No break in 'The Fever'

The Fever won the 1991 Obie Award for new play, but its themes are even more relevant today. Actor Scott Rodrigue, a "psychophysical movement researcher," works under the name Towards a Research Ensemble and makes Wallace Shawn's solo show his own at Plays & Players' Skinner Studio.

Scott Rodrigue feels 'The Fever.' (Photo by Kathryn Raines)

Rodrigue --"communally directed" by a rotating panel of artists, peers, and mentors -- collaborates with designer Amanda Jensen, keeping the playwright's aesthetic for the piece in mind. Shawn, best known for the films My Dinner with Andre, The Princess Bride, and innumerable TV roles, first performed The Fever in apartments and later continued to reject lighting, sets, programs, or other theatrical trappings.

The Skinner Studio's walls and floor are black, with the audience in two small sections facing each other and back rows roped off "for the 1 percent." Jensen's lighting includes the audience as the production's most theatrical touch, gently sculpting the stage -- bare except for a chair and a cot -- and isolating Rodrigue skillfully.

Cognitive dissonance

Before the play, Rodrigue wanders, saying hello and offering beer.

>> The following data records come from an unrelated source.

One subsystem of 1236608.7 (emmamglass/PATHGENN), a genome-scale metabolic model of Moraxella catarrhalis BBH18: 20 reactions and 23 genes.
The model file names no subsystems; reactions are grouped by the subsystem or pathway that their identifiers have in BiGG, VMH, KEGG or MetaCyc.

- Mg + Protoporphyrin + H2O + ATP <=> Mg-protoporphyrin IX + ADP + Phosphate + 3 H+ in the cytosol. Magnesium-protoporphyrin IX chelatase (EC 6.6.1.1), encoded by tid:Thein_1998.
- Cobalt-precorrin 5B + S-Adenosyl-L-methionine <=> Cobalt-precorrin 6 + S-Adenosyl-homocysteine + H+ in the cytosol. S-Adenosyl-L-Methionine:Cobalt-Precorrin-5B (C1)-Methyltransferase (EC 2.1.1.195), encoded by fpra:CG447_11805 or pth:PTH_0951 or fpa:FPR_29210 or fpr:FP2_02770.
- 2 S-Adenosyl-L-methionine + UroporphyrinogenIII <=> 2 S-Adenosyl-homocysteine + H+ + Precorrin 2 in the cytosol. Uroporphyrinogen Methyltransferase (EC 2.1.1.107), encoded by mct:MCR_1132.
- Precorrin 2 + NAD <=> NADH + 2 H+ + Sirohydrochlorin in the cytosol. S-Adenosyl-L-methionine:uroporphyrin-III C-methyltransferase (EC 1.3.1.76), encoded by mct:MCR_1132.
- Co2+ + Sirohydrochlorin <=> Cobalt-precorrin 2 + 2 H+ in the cytosol. Anaerobic Cobalt Chelatase (EC 4.99.1.3), encoded by kal:KALB_1452.
- Sirohydrochlorin + Fe2+ <=> Siroheme + 2 H+ in the cytosol. Sirohydrochlorin Ferrochelatase (EC 4.99.1.4), encoded by mct:MCR_1132.
- L-Glutamate1-semialdehyde <=> 5-Aminolevulinate in the cytosol. (S)-4-Amino-5-oxopentanoate 4,5-aminomutase (EC 5.4.3.8), encoded by mct:MCR_0212 or nah:F5544_08375 or ami:Amir_3134 or mshg:MSG_04342.
- 2 5-Aminolevulinate => 2 H2O + H+ + Porphobilinogen in the cytosol. 5-Aminolevulinate hydro-lyase(adding 5-aminolevulinate and (EC 4.2.1.24), encoded by mct:MCR_0456.
- 4 Porphobilinogen + H2O => Hydroxymethylbilane + 4 NH3 in the cytosol. (4-[2-carboxyethyl]-3-[carboxymethyl]pyrrol-2-yl)methyltransferase (hydrolysing) (EC 2.5.1.61, 4.3.1.8), encoded by mct:MCR_0018.
- Hydroxymethylbilane <=> H2O + UroporphyrinogenIII in the cytosol. Hydroxymethylbilane hydro-lyase(cyclizing) (EC 4.2.1.75), encoded by mct:MCR_0019.
- UroporphyrinogenIII + 4 H+ => CoproporphyrinogenIII + 4 CO2 in the cytosol. Uroporphyrinogen Iii Decarboxylase (EC 4.1.1.37), encoded by mct:MCR_1219.
- 2 S-Adenosyl-L-methionine + CoproporphyrinogenIII <=> ProtoporphyrinogenIX + 2 CO2 + 2 L-Methionine + 2 5'-Deoxyadenosine in the cytosol. Coproporphyrinogen-Iii:S-Adenosyl-L-Methionine Oxidoreductase(Decarboxylating) (EC 1.3.98.3, 1.3.99.22), encoded by sti:Sthe_2394 or mct:MCR_1605.
- O2 + 2 H+ + CoproporphyrinogenIII => 2 H2O + 2 CO2 + ProtoporphyrinogenIX in the cytosol. Coproporphyrinogen Iii Oxidase (EC 1.3.3.3), encoded by mct:MCR_1415.
- UroporphyrinogenI + 4 H+ => CoproporphyrinogenI + 4 CO2 in the cytosol. RXN-10642 (EC 4.1.1.37), encoded by mct:MCR_1219.
- Hydrogenobyrinate diamide + H2O + ATP + Co2+ <=> Cob(II)yrinate diamide + ADP + Phosphate + 5 H+ in the cytosol. Hydrogenobyrinic-Acid-A,C-Diamide:Cobalt Cobalt-Ligase (Adp-Forming) (EC 6.6.1.2), encoded by xba:C7S18_23995.
- 4 Fe2+ + O2 + 4 H+ <=> 4 fe3 + 2 H2O in the cytosol. Ferroxidase, Iron Ii:Oxygen Oxidoreductase (EC 1.16.3.1), encoded by mct:MCR_1038 or mct:MCR_1039.
- Protoporphyrin + Fe2+ <=> Heme + 2 H+ in the cytosol. FCLT (EC 4.99.1.1), encoded by mct:MCR_0325.
- Cobinamide + ATP <=> Adenosyl cobinamide + Triphosphate in the cytosol. ATP:cobinamide Cobeta-adenosyltransferase (EC 2.5.1.17), encoded by mgm:Mmc1_0537.
- Cob(I)yrinate diamide + ATP <=> Adenosyl cobyrinate diamide + Triphosphate in the cytosol. ATP:cob(I)yrinic acid-a,c-diamide Cobeta-adenosyltransferase (EC 2.5.1.17), encoded by mgm:Mmc1_0537.
- Cbl + ATP <=> Calomide + Triphosphate in the cytosol. Atp:Cob(I)Alamin Co-Beta-Adenosyltransferase (EC 2.5.1.17), encoded by mgm:Mmc1_0537.

Subsystem: Porphyrin and chlorophyll metabolism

The text starts rather suddenly, without the usual division of lights to black. Wearing a gray button-down shirt and dark trousers, aside from the rakish curl of his moustache and his bare feet, he seems ordinary. He prowls the entire space, sometimes sitting in the audience, talking nonstop for nearly two hours.

An exercise in cognitive dissonance, the whole experience challenges us to adjust our theatrical expectations much as the speaker's assumptions about politics and economy evolve through the piece. Stuck in a hotel room in an unnamed "country where they don't speak my language," he analyzes bloated First World privilege and bleak Third World reality, questioning his lifelong assumptions through discussions of Chekhov's The Cherry Orchard, torture, pornography, and "commodity fetishism."

The dramatic action, if one can call it that, reveals the character's epiphany: "The life I lead is irredeemably corrupt." It's hardly a satisfying answer to questions about who we are, what we believe, and why it matters, but the lessons for the audience are clear. "We cannot escape our connection to the poor," he explains. But there's no call to action, no vision of what we can, should, or must do.


Brave though it is, and likeable as Rodrigue's voice and manner are, The Fever posesses a relentlessly humorless quality, not quite lecturing but also not emotionally engaging or suspenseful. Like most people likely to attend The Fever, I entered with some knowledge and empathy about economic inequality. The piece deepened my understanding of global economic forces, but didn't win my dramatic engagement. Perhaps my expectations of characters and stories are too ingrained and limiting to be overcome -- but without them, am I experiencing a play?

The Fever, however well-meaning, professionally produced, and smartly performed, doesn't reveal character or take risks. It's unclear when the performance ends if the protagonist will abandon his selfish, privileged existence. We already know the world's horrors, even if we, safe in our bubbles of luxury, avoid them. Can we change them? The answer, if there is one, might make a better play.